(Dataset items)
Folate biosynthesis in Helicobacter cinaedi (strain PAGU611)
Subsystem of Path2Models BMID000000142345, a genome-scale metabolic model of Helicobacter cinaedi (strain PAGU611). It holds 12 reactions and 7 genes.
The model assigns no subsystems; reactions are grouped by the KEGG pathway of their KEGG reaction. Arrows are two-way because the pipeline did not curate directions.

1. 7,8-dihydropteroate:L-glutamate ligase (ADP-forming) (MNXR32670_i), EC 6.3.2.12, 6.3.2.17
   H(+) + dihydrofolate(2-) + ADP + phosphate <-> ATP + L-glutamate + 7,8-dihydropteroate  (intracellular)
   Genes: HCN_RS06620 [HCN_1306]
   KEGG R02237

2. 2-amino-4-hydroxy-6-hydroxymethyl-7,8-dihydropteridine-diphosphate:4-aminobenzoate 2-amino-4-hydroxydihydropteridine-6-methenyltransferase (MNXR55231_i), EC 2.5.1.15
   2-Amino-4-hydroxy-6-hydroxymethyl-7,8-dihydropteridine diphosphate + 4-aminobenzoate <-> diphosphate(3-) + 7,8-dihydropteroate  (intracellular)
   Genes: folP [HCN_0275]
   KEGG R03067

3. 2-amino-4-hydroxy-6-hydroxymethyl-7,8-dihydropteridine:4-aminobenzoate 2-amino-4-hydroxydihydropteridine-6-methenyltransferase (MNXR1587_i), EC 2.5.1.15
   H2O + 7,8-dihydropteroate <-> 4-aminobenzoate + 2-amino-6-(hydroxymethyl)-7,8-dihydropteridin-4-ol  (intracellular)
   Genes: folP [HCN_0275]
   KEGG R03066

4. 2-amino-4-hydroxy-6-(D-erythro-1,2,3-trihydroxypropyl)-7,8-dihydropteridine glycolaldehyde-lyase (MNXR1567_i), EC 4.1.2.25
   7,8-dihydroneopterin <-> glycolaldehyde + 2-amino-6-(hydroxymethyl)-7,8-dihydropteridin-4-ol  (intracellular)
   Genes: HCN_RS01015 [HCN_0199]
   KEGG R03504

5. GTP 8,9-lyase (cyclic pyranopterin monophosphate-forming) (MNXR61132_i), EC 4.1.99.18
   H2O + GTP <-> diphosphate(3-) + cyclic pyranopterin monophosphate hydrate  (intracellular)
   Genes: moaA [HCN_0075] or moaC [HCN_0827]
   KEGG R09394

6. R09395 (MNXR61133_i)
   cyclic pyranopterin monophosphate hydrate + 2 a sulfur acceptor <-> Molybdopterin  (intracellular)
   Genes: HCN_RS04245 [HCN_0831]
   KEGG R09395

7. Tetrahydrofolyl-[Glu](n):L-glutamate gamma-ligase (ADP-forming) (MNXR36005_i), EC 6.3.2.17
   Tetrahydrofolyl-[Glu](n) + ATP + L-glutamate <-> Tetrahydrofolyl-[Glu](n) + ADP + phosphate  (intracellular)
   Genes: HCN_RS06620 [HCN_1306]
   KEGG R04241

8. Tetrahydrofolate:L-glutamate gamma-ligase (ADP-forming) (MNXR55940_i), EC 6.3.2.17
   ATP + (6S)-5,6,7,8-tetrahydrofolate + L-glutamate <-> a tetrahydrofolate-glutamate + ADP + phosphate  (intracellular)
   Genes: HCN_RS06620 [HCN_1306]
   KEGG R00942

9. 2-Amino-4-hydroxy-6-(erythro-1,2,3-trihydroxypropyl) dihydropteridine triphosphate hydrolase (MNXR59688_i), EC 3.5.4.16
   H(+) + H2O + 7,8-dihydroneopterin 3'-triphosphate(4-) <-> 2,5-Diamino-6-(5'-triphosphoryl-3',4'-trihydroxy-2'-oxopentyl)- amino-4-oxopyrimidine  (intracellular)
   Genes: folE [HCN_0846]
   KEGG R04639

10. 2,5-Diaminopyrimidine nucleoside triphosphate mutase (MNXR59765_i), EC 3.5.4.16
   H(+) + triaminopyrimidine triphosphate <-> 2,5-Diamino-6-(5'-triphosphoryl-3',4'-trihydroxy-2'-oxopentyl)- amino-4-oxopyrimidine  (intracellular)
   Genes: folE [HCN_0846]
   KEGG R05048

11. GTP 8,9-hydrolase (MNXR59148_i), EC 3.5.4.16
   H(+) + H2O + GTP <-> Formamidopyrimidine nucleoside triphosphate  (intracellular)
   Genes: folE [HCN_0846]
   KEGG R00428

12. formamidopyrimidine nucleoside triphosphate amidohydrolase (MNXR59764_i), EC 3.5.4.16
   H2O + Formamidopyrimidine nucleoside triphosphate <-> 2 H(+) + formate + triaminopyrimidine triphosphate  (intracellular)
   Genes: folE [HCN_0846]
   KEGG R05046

==

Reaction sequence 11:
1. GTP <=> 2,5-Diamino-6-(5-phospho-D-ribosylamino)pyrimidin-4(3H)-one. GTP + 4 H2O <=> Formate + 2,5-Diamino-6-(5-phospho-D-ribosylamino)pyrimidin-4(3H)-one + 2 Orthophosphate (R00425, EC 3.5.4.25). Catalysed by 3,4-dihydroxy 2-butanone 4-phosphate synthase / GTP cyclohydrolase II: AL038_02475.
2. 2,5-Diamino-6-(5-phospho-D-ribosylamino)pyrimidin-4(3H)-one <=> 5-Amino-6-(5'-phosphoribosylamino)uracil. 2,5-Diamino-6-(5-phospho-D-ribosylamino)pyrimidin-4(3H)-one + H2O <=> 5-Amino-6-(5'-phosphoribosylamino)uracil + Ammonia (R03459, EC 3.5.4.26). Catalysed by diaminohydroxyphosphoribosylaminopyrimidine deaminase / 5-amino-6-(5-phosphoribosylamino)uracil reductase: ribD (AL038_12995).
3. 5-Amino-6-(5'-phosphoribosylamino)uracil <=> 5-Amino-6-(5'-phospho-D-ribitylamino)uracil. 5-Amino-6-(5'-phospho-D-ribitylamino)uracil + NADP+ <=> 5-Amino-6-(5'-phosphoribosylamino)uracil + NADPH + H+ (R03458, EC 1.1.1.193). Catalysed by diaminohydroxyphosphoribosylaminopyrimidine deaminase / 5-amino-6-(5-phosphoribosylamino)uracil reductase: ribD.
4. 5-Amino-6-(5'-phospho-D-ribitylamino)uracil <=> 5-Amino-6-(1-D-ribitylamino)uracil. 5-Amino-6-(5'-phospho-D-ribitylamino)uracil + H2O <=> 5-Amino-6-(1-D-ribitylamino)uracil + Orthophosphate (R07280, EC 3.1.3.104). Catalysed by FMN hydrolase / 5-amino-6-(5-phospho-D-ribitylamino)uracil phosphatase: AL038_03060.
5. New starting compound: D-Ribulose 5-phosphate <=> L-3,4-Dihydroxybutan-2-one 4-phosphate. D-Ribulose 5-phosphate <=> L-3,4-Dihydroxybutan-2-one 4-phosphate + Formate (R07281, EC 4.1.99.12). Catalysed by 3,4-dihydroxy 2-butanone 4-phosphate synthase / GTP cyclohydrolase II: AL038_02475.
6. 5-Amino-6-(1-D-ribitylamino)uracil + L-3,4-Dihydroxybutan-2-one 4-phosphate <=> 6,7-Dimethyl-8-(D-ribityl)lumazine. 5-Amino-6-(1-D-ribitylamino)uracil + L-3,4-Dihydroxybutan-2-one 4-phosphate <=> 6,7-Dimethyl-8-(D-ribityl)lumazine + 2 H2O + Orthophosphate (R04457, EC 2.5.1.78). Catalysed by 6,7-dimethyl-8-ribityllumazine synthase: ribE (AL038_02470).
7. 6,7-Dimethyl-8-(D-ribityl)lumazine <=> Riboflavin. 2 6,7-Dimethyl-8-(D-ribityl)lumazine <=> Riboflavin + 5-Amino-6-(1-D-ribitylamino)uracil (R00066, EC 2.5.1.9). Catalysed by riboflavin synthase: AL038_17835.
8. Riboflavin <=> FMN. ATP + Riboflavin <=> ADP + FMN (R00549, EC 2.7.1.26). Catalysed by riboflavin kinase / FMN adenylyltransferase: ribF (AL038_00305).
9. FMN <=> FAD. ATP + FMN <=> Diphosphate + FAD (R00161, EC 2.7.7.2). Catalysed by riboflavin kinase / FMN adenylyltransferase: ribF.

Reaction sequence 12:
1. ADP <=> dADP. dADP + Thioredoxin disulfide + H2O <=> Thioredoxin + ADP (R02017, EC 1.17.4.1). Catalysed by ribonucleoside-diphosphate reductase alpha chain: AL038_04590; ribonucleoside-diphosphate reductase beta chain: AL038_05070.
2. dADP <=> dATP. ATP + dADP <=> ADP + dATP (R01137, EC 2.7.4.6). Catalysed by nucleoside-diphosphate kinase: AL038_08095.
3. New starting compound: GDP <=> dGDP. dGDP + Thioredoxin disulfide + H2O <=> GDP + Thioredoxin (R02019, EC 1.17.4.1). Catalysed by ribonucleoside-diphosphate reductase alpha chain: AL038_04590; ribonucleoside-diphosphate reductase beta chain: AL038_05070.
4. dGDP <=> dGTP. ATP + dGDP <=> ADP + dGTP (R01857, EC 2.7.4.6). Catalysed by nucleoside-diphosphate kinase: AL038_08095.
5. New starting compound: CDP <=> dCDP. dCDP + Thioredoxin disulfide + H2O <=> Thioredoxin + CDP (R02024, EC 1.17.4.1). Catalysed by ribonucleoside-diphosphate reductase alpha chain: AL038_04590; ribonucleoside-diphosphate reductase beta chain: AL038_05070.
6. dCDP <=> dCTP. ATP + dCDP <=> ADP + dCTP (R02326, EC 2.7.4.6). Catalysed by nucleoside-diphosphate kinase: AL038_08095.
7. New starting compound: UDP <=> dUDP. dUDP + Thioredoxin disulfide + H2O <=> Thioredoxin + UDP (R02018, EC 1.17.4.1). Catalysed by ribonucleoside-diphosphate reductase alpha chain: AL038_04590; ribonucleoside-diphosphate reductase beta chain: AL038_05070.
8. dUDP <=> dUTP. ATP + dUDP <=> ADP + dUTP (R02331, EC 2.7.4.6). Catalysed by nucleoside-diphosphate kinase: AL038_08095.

## Aim of the task
Could you restate, word for word, the lines above from the one with "ATP + (6S)-5,6,7,8-tetrahydrofolate" to the one with "(MNXR59688_i), EC 3.5.4.16", both included?

## Output of the task
   ATP + (6S)-5,6,7,8-tetrahydrofolate + L-glutamate <-> a tetrahydrofolate-glutamate + ADP + phosphate  (intracellular)
   Genes: HCN_RS06620 [HCN_1306]
   KEGG R00942

9. 2-Amino-4-hydroxy-6-(erythro-1,2,3-trihydroxypropyl) dihydropteridine triphosphate hydrolase (MNXR59688_i), EC 3.5.4.16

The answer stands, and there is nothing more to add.